■ ASSIGNMENT
Only one stretch of the data below is needed. Output the lines from the one with "4. GDP-mannose =>" up to and including the one with "1. D-Ribulose 5-phosphate", exactly as they stand.
========================
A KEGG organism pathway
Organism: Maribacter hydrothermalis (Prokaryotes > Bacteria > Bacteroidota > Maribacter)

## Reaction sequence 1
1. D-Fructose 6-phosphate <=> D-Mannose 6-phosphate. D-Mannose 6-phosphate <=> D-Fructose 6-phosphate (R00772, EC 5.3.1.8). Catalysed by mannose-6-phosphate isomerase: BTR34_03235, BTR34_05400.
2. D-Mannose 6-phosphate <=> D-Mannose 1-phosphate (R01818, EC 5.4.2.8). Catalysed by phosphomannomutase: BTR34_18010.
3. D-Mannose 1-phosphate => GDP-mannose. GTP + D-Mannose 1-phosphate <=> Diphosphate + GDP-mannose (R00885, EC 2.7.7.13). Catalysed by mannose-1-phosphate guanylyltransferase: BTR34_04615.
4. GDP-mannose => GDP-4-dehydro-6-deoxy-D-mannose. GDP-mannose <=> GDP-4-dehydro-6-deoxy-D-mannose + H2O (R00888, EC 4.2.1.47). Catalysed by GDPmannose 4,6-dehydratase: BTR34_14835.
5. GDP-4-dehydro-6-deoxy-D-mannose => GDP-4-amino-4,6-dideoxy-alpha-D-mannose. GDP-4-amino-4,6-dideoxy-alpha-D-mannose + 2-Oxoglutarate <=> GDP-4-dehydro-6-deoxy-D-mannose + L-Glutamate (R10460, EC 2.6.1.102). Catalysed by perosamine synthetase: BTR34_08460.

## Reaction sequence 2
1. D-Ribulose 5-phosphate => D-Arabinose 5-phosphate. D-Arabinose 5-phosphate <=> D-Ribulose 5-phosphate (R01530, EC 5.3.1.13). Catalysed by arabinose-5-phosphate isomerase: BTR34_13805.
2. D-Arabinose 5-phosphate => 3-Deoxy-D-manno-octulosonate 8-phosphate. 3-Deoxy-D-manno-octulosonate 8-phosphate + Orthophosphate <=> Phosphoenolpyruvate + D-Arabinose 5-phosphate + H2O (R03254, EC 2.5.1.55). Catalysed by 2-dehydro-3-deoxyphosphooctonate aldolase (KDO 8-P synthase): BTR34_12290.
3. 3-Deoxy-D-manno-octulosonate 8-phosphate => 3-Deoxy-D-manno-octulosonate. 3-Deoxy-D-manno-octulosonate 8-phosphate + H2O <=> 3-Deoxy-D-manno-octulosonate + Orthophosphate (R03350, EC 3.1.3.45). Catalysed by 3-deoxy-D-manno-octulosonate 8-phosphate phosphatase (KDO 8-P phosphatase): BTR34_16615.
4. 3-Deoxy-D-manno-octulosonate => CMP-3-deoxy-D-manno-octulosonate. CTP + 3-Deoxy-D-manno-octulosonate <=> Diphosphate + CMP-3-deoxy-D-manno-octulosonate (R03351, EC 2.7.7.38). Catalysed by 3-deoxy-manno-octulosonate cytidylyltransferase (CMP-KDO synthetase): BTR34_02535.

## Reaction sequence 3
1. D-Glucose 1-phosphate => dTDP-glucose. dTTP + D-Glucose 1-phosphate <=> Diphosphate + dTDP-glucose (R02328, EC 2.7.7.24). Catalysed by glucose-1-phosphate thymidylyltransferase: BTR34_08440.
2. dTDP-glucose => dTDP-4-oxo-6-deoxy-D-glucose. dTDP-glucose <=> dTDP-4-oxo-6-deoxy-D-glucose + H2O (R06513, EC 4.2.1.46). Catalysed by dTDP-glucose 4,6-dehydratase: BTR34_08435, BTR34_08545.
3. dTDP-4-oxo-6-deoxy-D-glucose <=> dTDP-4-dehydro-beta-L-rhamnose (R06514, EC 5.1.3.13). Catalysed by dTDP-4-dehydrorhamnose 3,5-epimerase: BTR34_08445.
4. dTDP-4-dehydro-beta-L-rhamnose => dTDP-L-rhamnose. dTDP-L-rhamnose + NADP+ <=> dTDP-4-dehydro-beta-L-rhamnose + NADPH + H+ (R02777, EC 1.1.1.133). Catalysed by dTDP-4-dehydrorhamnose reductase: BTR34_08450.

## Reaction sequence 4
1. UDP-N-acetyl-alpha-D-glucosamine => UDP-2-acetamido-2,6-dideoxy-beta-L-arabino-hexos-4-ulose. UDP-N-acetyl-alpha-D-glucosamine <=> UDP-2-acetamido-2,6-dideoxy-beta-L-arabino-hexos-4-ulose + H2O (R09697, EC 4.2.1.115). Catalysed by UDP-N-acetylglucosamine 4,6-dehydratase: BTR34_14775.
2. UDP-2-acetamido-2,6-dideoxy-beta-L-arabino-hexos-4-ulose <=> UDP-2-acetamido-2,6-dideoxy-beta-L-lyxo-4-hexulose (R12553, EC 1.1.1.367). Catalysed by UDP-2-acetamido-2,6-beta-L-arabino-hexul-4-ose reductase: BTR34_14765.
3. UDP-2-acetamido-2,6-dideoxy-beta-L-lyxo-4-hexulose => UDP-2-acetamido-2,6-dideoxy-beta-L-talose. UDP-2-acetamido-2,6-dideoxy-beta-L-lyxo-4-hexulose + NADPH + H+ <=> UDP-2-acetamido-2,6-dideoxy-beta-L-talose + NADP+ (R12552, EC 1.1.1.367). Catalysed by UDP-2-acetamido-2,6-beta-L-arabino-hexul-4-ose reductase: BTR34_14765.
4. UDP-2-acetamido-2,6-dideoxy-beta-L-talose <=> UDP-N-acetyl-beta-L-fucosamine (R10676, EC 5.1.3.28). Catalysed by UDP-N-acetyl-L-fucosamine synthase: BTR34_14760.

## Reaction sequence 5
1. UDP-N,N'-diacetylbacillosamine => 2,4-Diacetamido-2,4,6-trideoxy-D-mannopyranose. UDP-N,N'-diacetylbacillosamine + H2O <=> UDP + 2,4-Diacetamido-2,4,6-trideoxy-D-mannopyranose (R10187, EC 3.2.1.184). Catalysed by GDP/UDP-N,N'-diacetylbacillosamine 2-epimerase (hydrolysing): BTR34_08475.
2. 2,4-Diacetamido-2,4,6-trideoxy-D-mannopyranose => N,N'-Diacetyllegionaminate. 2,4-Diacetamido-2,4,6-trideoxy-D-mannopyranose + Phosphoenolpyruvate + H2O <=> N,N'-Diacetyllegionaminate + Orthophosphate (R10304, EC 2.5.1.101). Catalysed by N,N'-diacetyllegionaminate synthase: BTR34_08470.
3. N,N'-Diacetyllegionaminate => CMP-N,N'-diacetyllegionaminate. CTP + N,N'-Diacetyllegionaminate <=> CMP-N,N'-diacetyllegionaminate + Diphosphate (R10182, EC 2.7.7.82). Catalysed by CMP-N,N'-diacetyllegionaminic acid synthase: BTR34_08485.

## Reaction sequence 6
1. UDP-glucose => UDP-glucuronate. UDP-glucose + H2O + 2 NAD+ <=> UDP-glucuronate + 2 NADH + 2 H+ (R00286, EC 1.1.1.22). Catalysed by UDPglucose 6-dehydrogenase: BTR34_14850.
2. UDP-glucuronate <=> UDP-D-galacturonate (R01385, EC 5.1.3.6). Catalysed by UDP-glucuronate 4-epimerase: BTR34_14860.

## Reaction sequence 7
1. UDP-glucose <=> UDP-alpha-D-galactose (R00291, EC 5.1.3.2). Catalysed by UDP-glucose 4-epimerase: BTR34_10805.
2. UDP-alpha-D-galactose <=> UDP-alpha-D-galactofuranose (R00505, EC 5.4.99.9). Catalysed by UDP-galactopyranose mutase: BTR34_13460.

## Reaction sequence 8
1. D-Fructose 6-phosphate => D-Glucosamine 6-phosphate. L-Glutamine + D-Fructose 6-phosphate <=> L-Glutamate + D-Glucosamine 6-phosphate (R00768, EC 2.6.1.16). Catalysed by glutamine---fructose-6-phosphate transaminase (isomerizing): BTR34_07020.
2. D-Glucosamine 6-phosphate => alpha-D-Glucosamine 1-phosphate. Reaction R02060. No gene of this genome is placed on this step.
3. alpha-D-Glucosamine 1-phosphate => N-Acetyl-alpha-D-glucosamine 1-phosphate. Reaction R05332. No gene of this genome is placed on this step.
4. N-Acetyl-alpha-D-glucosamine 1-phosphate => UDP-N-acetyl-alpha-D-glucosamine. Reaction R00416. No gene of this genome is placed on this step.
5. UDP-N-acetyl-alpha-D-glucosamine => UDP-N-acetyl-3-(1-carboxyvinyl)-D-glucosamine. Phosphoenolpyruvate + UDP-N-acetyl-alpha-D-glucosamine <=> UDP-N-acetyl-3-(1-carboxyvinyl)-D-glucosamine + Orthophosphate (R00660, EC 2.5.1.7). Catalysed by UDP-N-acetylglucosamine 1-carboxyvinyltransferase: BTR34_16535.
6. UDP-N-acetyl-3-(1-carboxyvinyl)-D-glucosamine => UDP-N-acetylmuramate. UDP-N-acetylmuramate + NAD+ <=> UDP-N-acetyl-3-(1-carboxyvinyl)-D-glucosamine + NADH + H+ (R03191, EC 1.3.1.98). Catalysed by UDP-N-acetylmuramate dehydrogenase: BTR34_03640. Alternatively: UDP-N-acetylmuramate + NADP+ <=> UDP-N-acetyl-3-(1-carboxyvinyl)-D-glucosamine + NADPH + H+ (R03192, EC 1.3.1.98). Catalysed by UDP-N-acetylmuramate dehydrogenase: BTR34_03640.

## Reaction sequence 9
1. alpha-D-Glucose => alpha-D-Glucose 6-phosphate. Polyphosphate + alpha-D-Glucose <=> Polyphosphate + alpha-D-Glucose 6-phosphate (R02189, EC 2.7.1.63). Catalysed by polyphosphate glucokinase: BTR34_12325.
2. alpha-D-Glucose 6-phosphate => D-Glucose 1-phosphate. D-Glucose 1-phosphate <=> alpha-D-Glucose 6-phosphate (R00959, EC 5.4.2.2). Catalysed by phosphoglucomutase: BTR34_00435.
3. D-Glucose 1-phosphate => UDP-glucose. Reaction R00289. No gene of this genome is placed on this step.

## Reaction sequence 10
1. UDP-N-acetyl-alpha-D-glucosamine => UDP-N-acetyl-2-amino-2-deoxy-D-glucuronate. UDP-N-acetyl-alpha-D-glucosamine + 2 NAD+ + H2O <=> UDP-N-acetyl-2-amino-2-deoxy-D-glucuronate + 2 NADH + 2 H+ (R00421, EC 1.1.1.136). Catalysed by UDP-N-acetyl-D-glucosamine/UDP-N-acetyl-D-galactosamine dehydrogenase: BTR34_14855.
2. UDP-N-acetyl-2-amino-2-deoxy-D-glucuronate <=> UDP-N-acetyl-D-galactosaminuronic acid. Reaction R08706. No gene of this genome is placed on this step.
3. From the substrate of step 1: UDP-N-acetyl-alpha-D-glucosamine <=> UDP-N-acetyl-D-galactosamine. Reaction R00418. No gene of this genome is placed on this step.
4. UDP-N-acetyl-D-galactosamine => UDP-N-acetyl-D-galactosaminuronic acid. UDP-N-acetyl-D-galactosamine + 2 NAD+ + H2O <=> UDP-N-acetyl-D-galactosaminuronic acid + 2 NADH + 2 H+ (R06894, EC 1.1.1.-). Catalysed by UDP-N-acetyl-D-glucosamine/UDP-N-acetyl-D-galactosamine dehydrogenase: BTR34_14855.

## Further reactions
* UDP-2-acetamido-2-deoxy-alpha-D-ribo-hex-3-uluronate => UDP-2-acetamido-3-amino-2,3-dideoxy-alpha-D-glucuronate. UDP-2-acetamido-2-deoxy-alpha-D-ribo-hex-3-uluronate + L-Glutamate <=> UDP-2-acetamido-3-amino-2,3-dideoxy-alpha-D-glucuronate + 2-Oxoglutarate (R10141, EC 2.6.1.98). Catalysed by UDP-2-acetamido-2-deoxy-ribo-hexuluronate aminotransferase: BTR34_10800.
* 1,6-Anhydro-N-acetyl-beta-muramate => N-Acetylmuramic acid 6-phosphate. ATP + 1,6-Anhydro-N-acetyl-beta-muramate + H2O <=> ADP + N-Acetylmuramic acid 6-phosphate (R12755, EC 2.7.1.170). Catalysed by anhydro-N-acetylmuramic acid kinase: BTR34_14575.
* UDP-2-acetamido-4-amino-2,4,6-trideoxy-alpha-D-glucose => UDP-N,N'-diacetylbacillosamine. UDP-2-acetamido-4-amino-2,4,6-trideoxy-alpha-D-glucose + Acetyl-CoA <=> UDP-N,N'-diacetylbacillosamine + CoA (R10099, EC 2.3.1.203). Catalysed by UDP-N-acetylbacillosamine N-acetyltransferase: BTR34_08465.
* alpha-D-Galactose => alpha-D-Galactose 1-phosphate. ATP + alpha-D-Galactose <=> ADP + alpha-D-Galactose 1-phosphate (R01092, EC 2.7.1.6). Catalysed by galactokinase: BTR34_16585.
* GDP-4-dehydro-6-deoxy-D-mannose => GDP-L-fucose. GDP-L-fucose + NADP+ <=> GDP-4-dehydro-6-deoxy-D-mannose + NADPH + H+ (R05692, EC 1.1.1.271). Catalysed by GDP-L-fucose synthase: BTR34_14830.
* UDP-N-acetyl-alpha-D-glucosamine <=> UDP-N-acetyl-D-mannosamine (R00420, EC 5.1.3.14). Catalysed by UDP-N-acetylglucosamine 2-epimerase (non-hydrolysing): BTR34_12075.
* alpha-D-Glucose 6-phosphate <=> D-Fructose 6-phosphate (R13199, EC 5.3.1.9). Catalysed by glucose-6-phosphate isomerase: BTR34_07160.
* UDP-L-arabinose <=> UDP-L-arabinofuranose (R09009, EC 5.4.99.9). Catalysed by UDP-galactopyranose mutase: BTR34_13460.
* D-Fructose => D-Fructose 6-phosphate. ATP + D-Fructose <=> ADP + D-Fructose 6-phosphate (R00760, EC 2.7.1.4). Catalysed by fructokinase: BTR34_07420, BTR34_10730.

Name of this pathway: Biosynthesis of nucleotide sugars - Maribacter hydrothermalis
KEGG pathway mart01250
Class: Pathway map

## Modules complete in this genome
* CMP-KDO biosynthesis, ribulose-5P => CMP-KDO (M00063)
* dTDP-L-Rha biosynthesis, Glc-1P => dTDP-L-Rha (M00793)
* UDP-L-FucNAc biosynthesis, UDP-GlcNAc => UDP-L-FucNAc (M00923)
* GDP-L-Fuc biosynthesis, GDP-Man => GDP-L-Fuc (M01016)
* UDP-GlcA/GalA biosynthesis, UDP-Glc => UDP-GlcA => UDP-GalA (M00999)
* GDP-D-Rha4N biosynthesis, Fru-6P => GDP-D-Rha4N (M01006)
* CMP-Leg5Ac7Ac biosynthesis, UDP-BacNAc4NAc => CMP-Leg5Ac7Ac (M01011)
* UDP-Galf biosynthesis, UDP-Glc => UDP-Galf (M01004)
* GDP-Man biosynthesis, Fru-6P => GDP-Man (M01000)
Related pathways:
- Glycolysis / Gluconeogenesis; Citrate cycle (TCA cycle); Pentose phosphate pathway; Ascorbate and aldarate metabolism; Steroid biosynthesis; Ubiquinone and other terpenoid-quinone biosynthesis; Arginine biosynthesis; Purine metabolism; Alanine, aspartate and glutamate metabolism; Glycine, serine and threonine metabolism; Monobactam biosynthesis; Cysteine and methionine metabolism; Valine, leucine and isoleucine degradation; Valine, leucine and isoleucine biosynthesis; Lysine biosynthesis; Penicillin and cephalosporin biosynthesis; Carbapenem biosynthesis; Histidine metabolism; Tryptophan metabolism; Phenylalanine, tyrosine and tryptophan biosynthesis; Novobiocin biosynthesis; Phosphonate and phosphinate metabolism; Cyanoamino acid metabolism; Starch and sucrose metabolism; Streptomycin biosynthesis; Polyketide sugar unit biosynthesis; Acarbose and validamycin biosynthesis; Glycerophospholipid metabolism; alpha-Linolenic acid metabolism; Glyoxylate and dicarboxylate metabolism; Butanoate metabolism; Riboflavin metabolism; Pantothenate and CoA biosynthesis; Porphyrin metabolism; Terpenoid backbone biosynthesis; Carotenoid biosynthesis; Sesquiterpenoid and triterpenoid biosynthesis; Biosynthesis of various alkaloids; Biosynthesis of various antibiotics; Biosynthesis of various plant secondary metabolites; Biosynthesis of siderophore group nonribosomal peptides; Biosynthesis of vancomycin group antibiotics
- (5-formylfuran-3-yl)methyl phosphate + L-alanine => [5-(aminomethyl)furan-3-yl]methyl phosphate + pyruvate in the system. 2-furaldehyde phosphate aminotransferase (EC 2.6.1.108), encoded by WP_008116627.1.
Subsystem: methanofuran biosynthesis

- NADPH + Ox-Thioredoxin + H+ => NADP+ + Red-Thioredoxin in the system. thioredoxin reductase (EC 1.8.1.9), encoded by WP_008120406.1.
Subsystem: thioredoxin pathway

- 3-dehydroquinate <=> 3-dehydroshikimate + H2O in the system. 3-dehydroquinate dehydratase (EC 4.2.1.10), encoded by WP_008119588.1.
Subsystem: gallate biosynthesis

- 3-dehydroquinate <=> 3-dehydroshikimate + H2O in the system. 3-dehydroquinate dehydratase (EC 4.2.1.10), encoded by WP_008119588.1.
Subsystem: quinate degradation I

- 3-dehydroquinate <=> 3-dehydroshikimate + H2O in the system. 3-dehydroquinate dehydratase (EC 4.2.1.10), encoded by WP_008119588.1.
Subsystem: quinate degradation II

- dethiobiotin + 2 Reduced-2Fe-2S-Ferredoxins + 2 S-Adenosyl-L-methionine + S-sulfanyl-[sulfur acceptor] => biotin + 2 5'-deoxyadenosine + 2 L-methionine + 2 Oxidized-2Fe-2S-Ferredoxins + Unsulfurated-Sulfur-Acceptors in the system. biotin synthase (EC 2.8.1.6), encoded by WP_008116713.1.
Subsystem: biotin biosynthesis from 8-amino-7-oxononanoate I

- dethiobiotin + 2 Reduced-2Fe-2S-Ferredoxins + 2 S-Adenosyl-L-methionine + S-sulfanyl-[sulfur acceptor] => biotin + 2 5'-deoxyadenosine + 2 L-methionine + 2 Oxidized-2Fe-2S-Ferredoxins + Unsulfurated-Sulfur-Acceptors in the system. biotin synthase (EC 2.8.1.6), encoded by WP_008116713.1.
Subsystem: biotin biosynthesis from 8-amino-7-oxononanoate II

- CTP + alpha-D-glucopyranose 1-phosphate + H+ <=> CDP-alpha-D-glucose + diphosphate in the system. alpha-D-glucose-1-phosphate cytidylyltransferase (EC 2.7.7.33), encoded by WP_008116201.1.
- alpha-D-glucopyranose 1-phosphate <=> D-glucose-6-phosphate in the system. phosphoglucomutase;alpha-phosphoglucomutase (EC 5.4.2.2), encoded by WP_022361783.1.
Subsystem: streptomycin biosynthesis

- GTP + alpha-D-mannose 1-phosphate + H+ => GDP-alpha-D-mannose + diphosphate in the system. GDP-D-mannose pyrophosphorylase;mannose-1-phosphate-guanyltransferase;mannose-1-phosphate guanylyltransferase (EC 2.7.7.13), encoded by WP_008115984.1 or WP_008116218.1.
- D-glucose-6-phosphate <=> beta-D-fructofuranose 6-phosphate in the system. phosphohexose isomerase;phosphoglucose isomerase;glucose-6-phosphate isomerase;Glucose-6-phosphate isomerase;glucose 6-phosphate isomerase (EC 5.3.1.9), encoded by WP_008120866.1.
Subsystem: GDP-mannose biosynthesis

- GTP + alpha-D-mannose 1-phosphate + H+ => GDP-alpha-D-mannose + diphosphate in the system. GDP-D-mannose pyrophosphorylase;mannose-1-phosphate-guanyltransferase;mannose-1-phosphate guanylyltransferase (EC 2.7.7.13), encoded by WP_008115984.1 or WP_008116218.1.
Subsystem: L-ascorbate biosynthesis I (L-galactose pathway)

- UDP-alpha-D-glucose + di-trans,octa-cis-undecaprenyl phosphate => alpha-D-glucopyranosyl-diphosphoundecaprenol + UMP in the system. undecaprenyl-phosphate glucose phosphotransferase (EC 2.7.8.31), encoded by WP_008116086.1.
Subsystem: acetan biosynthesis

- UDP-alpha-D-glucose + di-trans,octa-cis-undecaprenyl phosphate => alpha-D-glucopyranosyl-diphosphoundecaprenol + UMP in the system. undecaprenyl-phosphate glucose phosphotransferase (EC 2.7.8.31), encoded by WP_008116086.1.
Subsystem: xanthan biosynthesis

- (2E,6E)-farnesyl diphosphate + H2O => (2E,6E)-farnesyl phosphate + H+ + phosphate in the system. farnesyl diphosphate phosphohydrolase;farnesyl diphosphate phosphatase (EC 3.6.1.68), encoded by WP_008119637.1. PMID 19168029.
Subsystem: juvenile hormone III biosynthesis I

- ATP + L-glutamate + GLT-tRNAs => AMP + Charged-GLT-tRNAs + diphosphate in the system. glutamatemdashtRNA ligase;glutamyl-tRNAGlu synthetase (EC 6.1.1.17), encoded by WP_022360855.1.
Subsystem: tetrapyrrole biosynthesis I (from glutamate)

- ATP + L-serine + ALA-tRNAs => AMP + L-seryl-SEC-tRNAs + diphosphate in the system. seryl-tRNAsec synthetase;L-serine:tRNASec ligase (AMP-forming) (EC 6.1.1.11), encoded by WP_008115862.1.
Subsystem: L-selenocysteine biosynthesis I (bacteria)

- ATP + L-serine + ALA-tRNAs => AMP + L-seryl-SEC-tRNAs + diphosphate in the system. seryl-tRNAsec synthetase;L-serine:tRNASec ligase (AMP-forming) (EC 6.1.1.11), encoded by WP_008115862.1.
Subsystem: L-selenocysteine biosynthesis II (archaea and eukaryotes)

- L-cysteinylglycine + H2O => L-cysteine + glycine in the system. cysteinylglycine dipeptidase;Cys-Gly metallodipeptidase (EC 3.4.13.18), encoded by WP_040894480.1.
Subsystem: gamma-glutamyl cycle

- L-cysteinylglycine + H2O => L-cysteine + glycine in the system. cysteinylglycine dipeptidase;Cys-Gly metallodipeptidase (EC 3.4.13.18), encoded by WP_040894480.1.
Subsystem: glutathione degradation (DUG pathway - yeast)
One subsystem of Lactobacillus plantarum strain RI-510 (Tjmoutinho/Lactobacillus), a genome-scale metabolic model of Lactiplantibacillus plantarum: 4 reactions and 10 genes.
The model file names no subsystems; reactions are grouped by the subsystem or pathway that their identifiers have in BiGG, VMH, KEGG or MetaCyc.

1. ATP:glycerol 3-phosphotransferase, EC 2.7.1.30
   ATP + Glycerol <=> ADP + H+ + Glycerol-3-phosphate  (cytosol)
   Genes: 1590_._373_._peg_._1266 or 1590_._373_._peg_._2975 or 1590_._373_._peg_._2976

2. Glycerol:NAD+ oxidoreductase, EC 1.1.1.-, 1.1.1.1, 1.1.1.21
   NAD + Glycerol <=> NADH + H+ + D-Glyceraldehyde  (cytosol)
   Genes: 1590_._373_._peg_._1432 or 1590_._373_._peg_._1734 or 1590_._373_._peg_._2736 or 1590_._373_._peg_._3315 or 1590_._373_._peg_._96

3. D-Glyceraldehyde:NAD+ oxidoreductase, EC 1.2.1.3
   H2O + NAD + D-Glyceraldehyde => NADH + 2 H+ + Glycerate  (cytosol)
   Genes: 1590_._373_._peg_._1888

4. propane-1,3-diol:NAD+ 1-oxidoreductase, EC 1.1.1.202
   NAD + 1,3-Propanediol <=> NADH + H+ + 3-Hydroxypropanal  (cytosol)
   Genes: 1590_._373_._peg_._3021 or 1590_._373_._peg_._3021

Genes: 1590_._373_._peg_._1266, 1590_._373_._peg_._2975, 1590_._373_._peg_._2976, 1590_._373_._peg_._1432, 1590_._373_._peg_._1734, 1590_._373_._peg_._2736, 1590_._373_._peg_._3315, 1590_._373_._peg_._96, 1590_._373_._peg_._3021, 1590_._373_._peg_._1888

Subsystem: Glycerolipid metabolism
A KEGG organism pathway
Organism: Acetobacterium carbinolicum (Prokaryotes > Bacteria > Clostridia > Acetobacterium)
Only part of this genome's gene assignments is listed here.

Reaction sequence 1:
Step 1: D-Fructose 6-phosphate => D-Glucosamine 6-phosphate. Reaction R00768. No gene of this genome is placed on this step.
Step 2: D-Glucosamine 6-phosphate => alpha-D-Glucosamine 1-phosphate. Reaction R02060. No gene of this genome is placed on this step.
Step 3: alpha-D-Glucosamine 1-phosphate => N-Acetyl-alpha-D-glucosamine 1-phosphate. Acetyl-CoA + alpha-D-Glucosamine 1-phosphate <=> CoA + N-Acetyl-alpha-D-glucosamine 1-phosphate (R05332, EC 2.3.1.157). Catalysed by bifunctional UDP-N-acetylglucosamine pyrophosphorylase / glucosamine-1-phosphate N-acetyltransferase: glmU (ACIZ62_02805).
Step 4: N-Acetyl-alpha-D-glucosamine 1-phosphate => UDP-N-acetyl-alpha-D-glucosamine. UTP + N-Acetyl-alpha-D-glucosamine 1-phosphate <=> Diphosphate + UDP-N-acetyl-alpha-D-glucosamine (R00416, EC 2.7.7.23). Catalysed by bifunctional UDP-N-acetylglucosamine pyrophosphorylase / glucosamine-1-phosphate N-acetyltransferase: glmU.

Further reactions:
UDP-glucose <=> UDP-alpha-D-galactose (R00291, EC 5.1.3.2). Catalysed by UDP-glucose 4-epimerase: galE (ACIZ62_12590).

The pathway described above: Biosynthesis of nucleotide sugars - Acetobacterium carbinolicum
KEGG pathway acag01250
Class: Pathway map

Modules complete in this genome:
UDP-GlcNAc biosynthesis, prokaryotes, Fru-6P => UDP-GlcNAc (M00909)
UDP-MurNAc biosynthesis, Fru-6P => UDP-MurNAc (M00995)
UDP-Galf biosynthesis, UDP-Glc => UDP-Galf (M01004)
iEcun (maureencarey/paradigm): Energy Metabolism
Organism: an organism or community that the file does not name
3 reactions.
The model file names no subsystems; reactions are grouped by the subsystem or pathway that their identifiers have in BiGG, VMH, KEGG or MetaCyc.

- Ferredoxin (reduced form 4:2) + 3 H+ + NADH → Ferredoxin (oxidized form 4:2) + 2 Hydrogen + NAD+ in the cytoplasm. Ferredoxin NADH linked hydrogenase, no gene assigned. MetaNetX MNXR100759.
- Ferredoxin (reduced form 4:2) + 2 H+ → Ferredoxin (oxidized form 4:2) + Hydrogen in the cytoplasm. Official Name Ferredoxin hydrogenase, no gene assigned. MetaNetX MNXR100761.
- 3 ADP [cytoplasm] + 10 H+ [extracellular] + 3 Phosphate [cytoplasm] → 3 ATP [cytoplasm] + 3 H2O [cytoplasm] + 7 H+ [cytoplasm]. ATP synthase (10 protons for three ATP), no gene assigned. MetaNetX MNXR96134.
========================
■ FINISHED EXERCISE
4. GDP-mannose => GDP-4-dehydro-6-deoxy-D-mannose. GDP-mannose <=> GDP-4-dehydro-6-deoxy-D-mannose + H2O (R00888, EC 4.2.1.47). Catalysed by GDPmannose 4,6-dehydratase: BTR34_14835.
5. GDP-4-dehydro-6-deoxy-D-mannose => GDP-4-amino-4,6-dideoxy-alpha-D-mannose. GDP-4-amino-4,6-dideoxy-alpha-D-mannose + 2-Oxoglutarate <=> GDP-4-dehydro-6-deoxy-D-mannose + L-Glutamate (R10460, EC 2.6.1.102). Catalysed by perosamine synthetase: BTR34_08460.

## Reaction sequence 2
1. D-Ribulose 5-phosphate => D-Arabinose 5-phosphate. D-Arabinose 5-phosphate <=> D-Ribulose 5-phosphate (R01530, EC 5.3.1.13). Catalysed by arabinose-5-phosphate isomerase: BTR34_13805.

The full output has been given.